Introduction to Serialization
Introduction to Serialization
Object Serialization and De-Serialization
Introduction
Consider the following code:
<!DOCTYPE html>
<html>
<head>
<title>Vehicle Registration</title>
</head>
<body>
@{
string strFileName = Server.MapPath("~/App_Data/Vehicle.car");
string make = "Toyota";
string model = "Camry";
int year = 2018;
string color = "Cadet Blue";
using(FileStream fsVehicle = new FileStream(strFileName, FileMode.Create, FileAccess.ReadWrite, FileShare.ReadWrite))
{
BinaryWriter brVehicle = new BinaryWriter(fsVehicle);
brVehicle.Write(make);
brVehicle.Write(model);
brVehicle.Write(year);
brVehicle.Write(color);
}
}
</body>
</html>
This is an example of saving individual data of primitive types:
In the same way, we learned to save the individual fields of a class:
Here is an example:
<!DOCTYPE html>
<html>
<head>
<title>Vehicle Registration</title>
</head>
<body>
@{
string strFileName = Server.MapPath("~/App_Data/Vehicle.car");
string make = string.Empty;
string model = string.Empty;
int year = 0;
string color = string.Empty;
using(FileStream fsVehicle = new FileStream(strFileName, FileMode.Open, FileAccess.Read, FileShare.Read))
{
BinaryReader brVehicle = new BinaryReader(fsVehicle);
make = brVehicle.ReadString();
model = @brVehicle.ReadString();
year = brVehicle.ReadInt32();
color = brVehicle.ReadString();
}
}
<p>Make: @make<br />
Model: @model<br />
Year: @year<br />
Color: @color</p>
</body>
</html>
When it comes to a class, the problem with saving individual fields is that you could forget to save one of the parts (fields or properties). Object serialization consists of saving a whole object as one instead of its individual fields:
In other words, a variable declared from a class can be saved to a stream and then the saved object can be retrieved later. The .NET Framework supports various types of object serialization.
Serialization
Binary serialization works by processing an object rather than streaming its individual member variables. This means that, to use it, you define an object and initialize it, or "fill" it, with the necessary values and any information you judge necessary. This creates a "state" of the object. It is this state that you prepare to serialize. When you save the object, it is converted into a stream.

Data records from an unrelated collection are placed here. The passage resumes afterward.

CTC1
Homo sapiens, miEAA, miRTarBase mature

microRNAs (92):
hsa-miR-193b-3p, hsa-miR-7976, hsa-miR-92b-3p, hsa-miR-124-3p, hsa-miR-552-5p, hsa-miR-4745-3p, hsa-miR-5590-5p, hsa-miR-302d-5p, hsa-miR-4524b-3p, hsa-miR-6886-3p, hsa-miR-2909, hsa-miR-6880-3p, hsa-miR-6785-3p, hsa-miR-146b-3p, hsa-miR-5089-5p, hsa-miR-1539, hsa-miR-4733-3p, hsa-miR-610, hsa-miR-1976, hsa-miR-302b-5p, hsa-miR-554, hsa-miR-6817-5p, hsa-miR-26a-5p, hsa-miR-938, hsa-miR-22-3p,
hsa-let-7e-5p, hsa-miR-99a-5p, hsa-miR-3173-5p, hsa-miR-193a-3p, hsa-miR-6777-5p, hsa-miR-4446-3p, hsa-miR-769-5p, hsa-miR-29b-3p, hsa-miR-3185, hsa-miR-1246, hsa-miR-29c-3p, hsa-miR-181a-3p, hsa-miR-6840-3p, hsa-miR-212-5p, hsa-miR-6506-5p, hsa-miR-92a-3p, hsa-miR-3158-3p, hsa-miR-4749-5p, hsa-miR-5088-5p, hsa-miR-585-5p, hsa-miR-1538, hsa-miR-371b-3p, hsa-miR-4484, hsa-miR-331-3p, hsa-miR-4706,
hsa-miR-4479, hsa-miR-3175, hsa-miR-3167, hsa-miR-93-5p, hsa-miR-421, hsa-miR-6871-3p, hsa-miR-100-5p, hsa-miR-6889-5p, hsa-miR-29a-3p, hsa-miR-615-3p, hsa-miR-1290, hsa-miR-6799-3p, hsa-miR-18a-3p, hsa-miR-548an, hsa-miR-874-3p, hsa-miR-3692-3p, hsa-miR-6768-3p, hsa-miR-2277-5p, hsa-miR-106b-3p, hsa-miR-3188, hsa-miR-4757-3p, hsa-miR-25-3p, hsa-miR-4517, hsa-miR-3615, hsa-miR-93-3p,
hsa-miR-28-3p, hsa-miR-876-5p, hsa-miR-4637, hsa-miR-6776-3p, hsa-miR-181d-5p, hsa-miR-1296-5p, hsa-miR-6813-3p, hsa-miR-6752-3p, hsa-miR-5585-3p, hsa-miR-1266-3p, hsa-miR-3613-3p, hsa-miR-4305, hsa-miR-4769-3p, hsa-miR-5682, hsa-miR-652-3p, hsa-miR-7-1-3p, hsa-miR-619-5p
alphaCOP, Naxd, Ldh, RpL4, lncRNA:CR43716, CG17294, sni, CG3587, lncRNA:CR44605, CG3919, CG34126, mir-275, CG7546, Bdp1, snoRNA:Me28S-A1666a, RpL17, lilli, CG4101, CG9992, sick, CG34140, CG1074, Klp31E, CG11779, Sec23,
armi, CG12170, CSN3, snoRNA:Me28S-G2173, CG1647, CG11247, D19B, lncRNA:CR45650, mir-4981, fz3, Atat, CG42268, Dus2, CG4707, asl, Ufd4, TBC1d7, CG7099, mxt, Jhbp2, ms(3)K81, asRNA:CR42254, CG34056, Adk2, p24-1,
SelT, mnb, Pgk, frc, CG7044, dpr14, Art3, CG15237, Grx5, CenG1A, Ogg1, mts, Reck, CG43163, Ire1, peng, Fmo-1, Wdr37, CG12909, CG8814, zf30C, Vps52, Trp1, lncRNA:CR45444, Tdrd3,
Act5C, Mtap, SCCRO4, lncRNA:CR45668, larp, CG30373, brm, eIF3c, HP6, tacc, Sry-delta, lncRNA:CR46006, ed, InR, ebd2, Inx2, lin-52, CG4887, pre-mod(mdg4)-C, CG17271, CG5953, Z600, Dci, CG33695, tou,
Nup37, CG11857, rgn, Zaf1, CG5815, betaTub56D, FBgn0265191, CG13689, Ten-a, CG14502, lncRNA:CR43399, Ac78C, Hmbs, l(2)k14505, CG3655, Duox, CG8778, mask, lncRNA:CR43940, Synd, CG18128, wgn, mars, C3G, Sirt6,
Reps, asRNA:CR44124, Mad, CG3961, CG12942, Ac13E, RpL41, Brms1, Tnpo, tRNA:Leu-TAA-2-1, eEF1gamma, Arl5, CG42526, Tpst, MED31, Ns4, CG11695, Sys1, COX5B, lncRNA:CR44366, Lipt2, CG14650, CG1632, Tusp, CG10747,
CG12093, FBgn0033356, Mcm2, retm, CG13018, RpLP0, Taz, SkpA, Atpalpha, CG1888, Mec2, MEP-1, CG4049, htk, mRpL11, unc-5, CG34417, Gmd, CG11593, EMC6, pds5, CG5946, CG32176, Ubi-p63E, CG12643,
Nin, CG14610, CG14352, CG11267, mRpS25, CG7785, Rcd5, mRpL34, Ice1, Xe7, Dpp10, Bgb, Rtel1, ND-51, Dsp1, rdx, CG31778, CG9641, IntS4, CG1640, Dpit47, Root, CG13566, Chchd2, EloB,
FBgn0021818, Klc, spas, Slh, CG2211, lncRNA:CR44723, Cnx99A, Mppe, sky, CG7369, mRpL20, cnc, CG8372, CG12091, Fbw5, uri, mrj, Tm1, RpL38, sp3, CG44286, CG33932, Naus, DAAM, CBP,
Tim10, asRNA:CR11538, vers, Taf5, Vha68-1, CG3437, CG15905, CG8319, Gtpx, Faf2, Pgm1, Hipk, CG42361, lncRNA:CR43287, CG7632, Setx, lncRNA:CR44619, cin, CG9706, eEF1alpha1, Ttc1, Tak1, Ppcdc, CG31224, CG15747,
FBgn0035416, Mfe2, stet, CG18480, Krn, CG7806, lncRNA:CR45643, CG15771, CG8152, Gbs-70E, mRpL35, CG31510, Adck1, RpL32, CG12301, px, CG3740, CG33995, NTPase, lncRNA:CR45660, ver, CG42379, RpLP1, svr, Mkk4,
Prx4, Bacc, CG13887, CG44569, CG1105, RpL13A, pod1, usp, CG31886, ND-ASHI, Sec5, HmgZ, l(2)34Fd, pes, CG3776, can, fs(1)N, Arl1, Nct, CG43814, CG3815, alpha-Catr, CG12877, Sdb, CG33331,
CG5180, Mon1, CG17574, CG33169, Moe, lncRNA:CR45754, dnc, Syx4, Hsp60A, mRpS6, lncRNA:CR45721, Gbs-76A, ex, rdgBbeta, Ptpmeg2, Dph4, Wdr24, Tango9, fliI, lncRNA:CR32636, CG33946, beta-PheRS, CG33080, nmdyn-D6, l(2)k05819,
Lmpt, E(spl)m7-HLH, CG17816, CG5846, CG12268, CG4408, Keap1, snoRNA:Psi28S-2949, CG11523, RpL28, Cnep1r2, Rs1, shop, Elp5, Hph, l(2)k01209, Prx6a, Sym, Sec20, CG42671, RAF2, Spase22-23, CG14207, Gprk2, nod,
ttv, Best1, CG34376, CG3348, CG5439, CG15096, snoRNA:Me28S-G3255a, CG10962, CG10898, FBgn0266452, SNRPG, Noc2, Ir94h, CG42381, Ama, NFAT, tRNA:Gly-GCC-1-6, zormin, CCKLR-17D3, Doa, Vlet, Snap29, CG5746, Arpc4, ZnT49B,
CG3792, CG14965, Dg, Csl4, elgi, bbx, Zdhhc8, CG11839, CG7737, CG43736, fy, trem, lute, CG6565, cold, PCNA2, hdm, CG4199, Pngl, Rpp20, HtrA2, CG7744, CG31957, MED17, Tsp42Eq,
Fatp2, Sema1a, rho-7, Top2, Tom7, CG4942, CG11275, Mal-A5, CG3085, lncRNA:CR44709, tefu, Sox14, Mrm2, Grip71, corolla, CalpB, Acn, CG7083, Su(z)12, frj, CG1896, osp, eRF1, CG17646, CG43102,
capt, PGS1, mtSSB, CG32100, Ccs, AP-2alpha, CG33229, CG9815, Usp12-46, lncRNA:Hsromega, pnut, or, csw, ERp44, CG4440, Alp12, RpS19b, Hpf1, snoRNA:Me28S-G3081a, spel1, lncRNA:CR44092, mRpS2, gce, SCOT, asRNA:CR44065,
RpS10b, CG10336, asRNA:CR45999, shn, cnn, Pp2C1, ArgRS, Pde6, CG13896, CG34447, Rab5, SoYb, CG12016, Pisd, Liprin-beta, Phyhd1, CG8046, CngA, CG12194, CG34038, pippin, Fsn, HPS1, CG14636, Rlip,
snoRNA:U49:66Db, SMC5, CkIalpha, CG32276, CG42360, bif, orb, RpS25, Plap, tRNA:Glu-CTC-3-1, lncRNA:CR45808, asRNA:CR44169, CG31262, Msp300, nebu, JIL-1, tud, CG3652, Gs2, Pgant4, sw, Karybeta3, MFS15, BBIP1, asRNA:CR43481,
eIF2Bdelta, CG4593, lncRNA:CR45234, RpS21, CG13616, msk, RNaseZ, RpS7, DCP2, CG14079, Pex14, CG3744, EloA, Fam92, Spec2, NaCP60E, REPTOR, CG8420, CG5757, capu, eIF6, kra, Sarm, didum, Gart,
Aptx, lncRNA:CR44936, Pop2, Nelf-A, Cht8, Ranbp21, Dp1, ND-75, Snx21, CG10947, pyx, CG8187, plu, CG4239, FBgn0035987, CG5114, Atet, aru, CG5500, CG9427, HERC2, tral, GNBP3, Sirt2, CG2258,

To perform binary serialization, there are a few steps you must follow. When creating the class whose objects would be serialized, you must mark it with an attribute named Serializable . Here is an example:
using System;
[Serializable]
public class Car
{
public string Make;
public string Model;
public uint Year;
public byte Color;
}
As one way to support serialization, the .NET Framework provides a class named BinaryFormatter. This class is defined in the System.Runtime.Serialization.Formatters.Binary namespace. The BinaryFormatter class is equipped with two constructors. The default constructor is used to simply create an object. After declaring the variable, to allow you to serialize an object, the BinaryFormatter class is equipped with a method named Serialize. This method is overloaded with two versions. One of the versions of this method uses the following syntax:
public void Serialize(Stream serializationStream, object graph);
The first argument to this method must be an object of a Stream-based class. For example, the first argument can be of type FileStream class).
The second argument must be the object to serialize. This means that, before calling this method, you should have built the object. Here is an example of serializing an object:
<!DOCTYPE html>
<html>
<head>
<title>Vehicle Registration</title>
</head>
<body>
@{
string strFileName = Server.MapPath("~/App_Data/Vehicle.car");
Car vehicle = new Car();
vehicle.Make = "Lexus";
vehicle.Model = "LS";
vehicle.Year = 2017;
vehicle.Color = "Roche Lavender";
using (FileStream fsVehicle = new FileStream(strFileName, FileMode.Create,
FileAccess.ReadWrite,
FileShare.ReadWrite))
{
System.Runtime.Serialization.Formatters.Binary.BinaryFormatter bfVehicle =
new System.Runtime.Serialization.Formatters.Binary.BinaryFormatter();
bfVehicle.Serialize(fsVehicle, vehicle);
}
}
</body>
</html>
De-Serialization
As serialization is the process of storing an object to a medium, the opposite, which is deserialization is used to retrieve an object from a stream. To support this, the BinaryFormatter class is equipped with a method named Deserialize(). Like Serialize(), the Deserialize() method is overloaded with two versions. One of them uses the following syntax:
public object Deserialize(Stream serializationStream);
This method takes as argument a Stream-based object, such as a FileStream variable, that indicates where the file is located. The Deserialize() method returns an Object object. As a goal, you want the Deserialize() method to produce the type of object that was saved so you can retrieve the values that the returned object holds. Because the method returns an Object value, you must cast the returned value to the type of your class.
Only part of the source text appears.